Exercise requirements> Write out all of the entries below word for word.

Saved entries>
..............................

* D-Glyceraldehyde 3-phosphate + D-Fructose 6-phosphate <=> D-Erythrose 4-phosphate + D-Xylulose 5-phosphate. D-Fructose 6-phosphate + D-Glyceraldehyde 3-phosphate <=> D-Erythrose 4-phosphate + D-Xylulose 5-phosphate (R01067, EC 2.2.1.1). Catalysed by transketolase: tkt (HMPREF9228_0859).
* D-Glyceraldehyde 3-phosphate + Sedoheptulose 7-phosphate <=> D-Xylulose 5-phosphate + D-Ribose 5-phosphate. Sedoheptulose 7-phosphate + D-Glyceraldehyde 3-phosphate <=> D-Ribose 5-phosphate + D-Xylulose 5-phosphate (R01641, EC 2.2.1.1). Catalysed by transketolase: tkt.
* D-Ribose 5-phosphate <=> 5-Phospho-alpha-D-ribose 1-diphosphate. ATP + D-Ribose 5-phosphate <=> AMP + 5-Phospho-alpha-D-ribose 1-diphosphate (R01049, EC 2.7.6.1). Catalysed by ribose-phosphate pyrophosphokinase: prs (HMPREF9228_0267), prs (HMPREF9228_1081).
* D-Ribose 5-phosphate <=> D-Ribulose 5-phosphate (R01056, EC 5.3.1.6). Catalysed by ribose 5-phosphate isomerase A: rpiA (HMPREF9228_1653).
* D-Glyceraldehyde 3-phosphate + Sedoheptulose 7-phosphate <=> D-Erythrose 4-phosphate + D-Fructose 6-phosphate. Sedoheptulose 7-phosphate + D-Glyceraldehyde 3-phosphate <=> D-Erythrose 4-phosphate + D-Fructose 6-phosphate (R08575, EC 2.2.1.2). Catalysed by transaldolase: tal (HMPREF9228_0860).
* 2-Oxoadipate <=> Glutaryl-CoA. 2-Oxoadipate + CoA + NAD+ <=> Glutaryl-CoA + CO2 + NADH + H+ (R01933, EC 1.2.1.-). Catalysed by dihydrolipoyl dehydrogenase: HMPREF9228_1194.
* Indole <=> L-Tryptophan. L-Serine + Indole <=> L-Tryptophan + H2O (R00674, EC 4.2.1.20). Catalysed by tryptophan synthase alpha chain: trpA; tryptophan synthase beta chain: trpB.
* Propanoyl-CoA <=> (S)-Methylmalonyl-CoA. ATP + Propanoyl-CoA + HCO3- <=> ADP + Orthophosphate + (S)-Methylmalonyl-CoA (R01859, EC 6.4.1.3). Catalysed by propionyl-CoA carboxylase beta subunit: HMPREF9228_1797; acetyl-CoA/propionyl-CoA/long-chain acyl-CoA carboxylase, biotin carboxylase, biotin carboxyl carrier protein: HMPREF9228_1798.
* Prephenate <=> 3-(4-Hydroxyphenyl)pyruvate. Prephenate + NAD+ <=> 3-(4-Hydroxyphenyl)pyruvate + CO2 + NADH + H+ (R01728, EC 1.3.1.12). Catalysed by prephenate dehydrogenase: HMPREF9228_0664.
* Isocitrate <=> Oxalosuccinate. Isocitrate + NADP+ <=> Oxalosuccinate + NADPH + H+ (R01899, EC 1.1.1.42). Catalysed by isocitrate dehydrogenase: HMPREF9228_0768.
* Oxalosuccinate <=> 2-Oxoglutarate. Oxalosuccinate <=> 2-Oxoglutarate + CO2 (R00268, EC 1.1.1.42). Catalysed by isocitrate dehydrogenase: HMPREF9228_0768.
* D-Glucose 1-phosphate <=> alpha-D-Glucose 6-phosphate (R00959, EC 5.4.2.2). Catalysed by phosphoglucomutase: pgm (HMPREF9228_1648).
* alpha-D-Glucose 6-phosphate <=> beta-D-Glucose 6-phosphate (R02739, EC 5.1.3.15, 5.3.1.9). Catalysed by glucose-6-phosphate 1-epimerase: HMPREF9228_1973; glucose-6-phosphate isomerase: pgi (HMPREF9228_0420).
* beta-D-Glucose 6-phosphate <=> D-Glucono-1,5-lactone 6-phosphate. beta-D-Glucose 6-phosphate + NADP+ <=> D-Glucono-1,5-lactone 6-phosphate + NADPH + H+ (R02736, EC 1.1.1.363, 1.1.1.49). Catalysed by glucose-6-phosphate 1-dehydrogenase: zwf (HMPREF9228_0249).
* D-Glucono-1,5-lactone 6-phosphate <=> 6-Phospho-D-gluconate. D-Glucono-1,5-lactone 6-phosphate + H2O <=> 6-Phospho-D-gluconate (R02035, EC 3.1.1.31). Catalysed by 6-phosphogluconolactonase: pgl (HMPREF9228_0247); 6-phosphogluconolactonase: HMPREF9228_0206.
* 6-Phospho-D-gluconate <=> D-Ribulose 5-phosphate. 6-Phospho-D-gluconate + NADP+ <=> D-Ribulose 5-phosphate + CO2 + NADPH + H+ (R01528, EC 1.1.1.44). Catalysed by 6-phosphogluconate dehydrogenase: gnd (HMPREF9228_0246).
* 6-Phospho-D-gluconate <=> D-Ribulose 5-phosphate. 6-Phospho-D-gluconate + NAD+ <=> D-Ribulose 5-phosphate + CO2 + NADH + H+ (R10221, EC 1.1.1.343). Catalysed by 6-phosphogluconate dehydrogenase: gnd.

..............................

Answer to this problem>
* D-Glyceraldehyde 3-phosphate + D-Fructose 6-phosphate <=> D-Erythrose 4-phosphate + D-Xylulose 5-phosphate. D-Fructose 6-phosphate + D-Glyceraldehyde 3-phosphate <=> D-Erythrose 4-phosphate + D-Xylulose 5-phosphate (R01067, EC 2.2.1.1). Catalysed by transketolase: tkt (HMPREF9228_0859).
* D-Glyceraldehyde 3-phosphate + Sedoheptulose 7-phosphate <=> D-Xylulose 5-phosphate + D-Ribose 5-phosphate. Sedoheptulose 7-phosphate + D-Glyceraldehyde 3-phosphate <=> D-Ribose 5-phosphate + D-Xylulose 5-phosphate (R01641, EC 2.2.1.1). Catalysed by transketolase: tkt.
* D-Ribose 5-phosphate <=> 5-Phospho-alpha-D-ribose 1-diphosphate. ATP + D-Ribose 5-phosphate <=> AMP + 5-Phospho-alpha-D-ribose 1-diphosphate (R01049, EC 2.7.6.1). Catalysed by ribose-phosphate pyrophosphokinase: prs (HMPREF9228_0267), prs (HMPREF9228_1081).
* D-Ribose 5-phosphate <=> D-Ribulose 5-phosphate (R01056, EC 5.3.1.6). Catalysed by ribose 5-phosphate isomerase A: rpiA (HMPREF9228_1653).
* D-Glyceraldehyde 3-phosphate + Sedoheptulose 7-phosphate <=> D-Erythrose 4-phosphate + D-Fructose 6-phosphate. Sedoheptulose 7-phosphate + D-Glyceraldehyde 3-phosphate <=> D-Erythrose 4-phosphate + D-Fructose 6-phosphate (R08575, EC 2.2.1.2). Catalysed by transaldolase: tal (HMPREF9228_0860).
* 2-Oxoadipate <=> Glutaryl-CoA. 2-Oxoadipate + CoA + NAD+ <=> Glutaryl-CoA + CO2 + NADH + H+ (R01933, EC 1.2.1.-). Catalysed by dihydrolipoyl dehydrogenase: HMPREF9228_1194.
* Indole <=> L-Tryptophan. L-Serine + Indole <=> L-Tryptophan + H2O (R00674, EC 4.2.1.20). Catalysed by tryptophan synthase alpha chain: trpA; tryptophan synthase beta chain: trpB.
* Propanoyl-CoA <=> (S)-Methylmalonyl-CoA. ATP + Propanoyl-CoA + HCO3- <=> ADP + Orthophosphate + (S)-Methylmalonyl-CoA (R01859, EC 6.4.1.3). Catalysed by propionyl-CoA carboxylase beta subunit: HMPREF9228_1797; acetyl-CoA/propionyl-CoA/long-chain acyl-CoA carboxylase, biotin carboxylase, biotin carboxyl carrier protein: HMPREF9228_1798.
* Prephenate <=> 3-(4-Hydroxyphenyl)pyruvate. Prephenate + NAD+ <=> 3-(4-Hydroxyphenyl)pyruvate + CO2 + NADH + H+ (R01728, EC 1.3.1.12). Catalysed by prephenate dehydrogenase: HMPREF9228_0664.
* Isocitrate <=> Oxalosuccinate. Isocitrate + NADP+ <=> Oxalosuccinate + NADPH + H+ (R01899, EC 1.1.1.42). Catalysed by isocitrate dehydrogenase: HMPREF9228_0768.
* Oxalosuccinate <=> 2-Oxoglutarate. Oxalosuccinate <=> 2-Oxoglutarate + CO2 (R00268, EC 1.1.1.42). Catalysed by isocitrate dehydrogenase: HMPREF9228_0768.
* D-Glucose 1-phosphate <=> alpha-D-Glucose 6-phosphate (R00959, EC 5.4.2.2). Catalysed by phosphoglucomutase: pgm (HMPREF9228_1648).
* alpha-D-Glucose 6-phosphate <=> beta-D-Glucose 6-phosphate (R02739, EC 5.1.3.15, 5.3.1.9). Catalysed by glucose-6-phosphate 1-epimerase: HMPREF9228_1973; glucose-6-phosphate isomerase: pgi (HMPREF9228_0420).
* beta-D-Glucose 6-phosphate <=> D-Glucono-1,5-lactone 6-phosphate. beta-D-Glucose 6-phosphate + NADP+ <=> D-Glucono-1,5-lactone 6-phosphate + NADPH + H+ (R02736, EC 1.1.1.363, 1.1.1.49). Catalysed by glucose-6-phosphate 1-dehydrogenase: zwf (HMPREF9228_0249).
* D-Glucono-1,5-lactone 6-phosphate <=> 6-Phospho-D-gluconate. D-Glucono-1,5-lactone 6-phosphate + H2O <=> 6-Phospho-D-gluconate (R02035, EC 3.1.1.31). Catalysed by 6-phosphogluconolactonase: pgl (HMPREF9228_0247); 6-phosphogluconolactonase: HMPREF9228_0206.
* 6-Phospho-D-gluconate <=> D-Ribulose 5-phosphate. 6-Phospho-D-gluconate + NADP+ <=> D-Ribulose 5-phosphate + CO2 + NADPH + H+ (R01528, EC 1.1.1.44). Catalysed by 6-phosphogluconate dehydrogenase: gnd (HMPREF9228_0246).
* 6-Phospho-D-gluconate <=> D-Ribulose 5-phosphate. 6-Phospho-D-gluconate + NAD+ <=> D-Ribulose 5-phosphate + CO2 + NADH + H+ (R10221, EC 1.1.1.343). Catalysed by 6-phosphogluconate dehydrogenase: gnd.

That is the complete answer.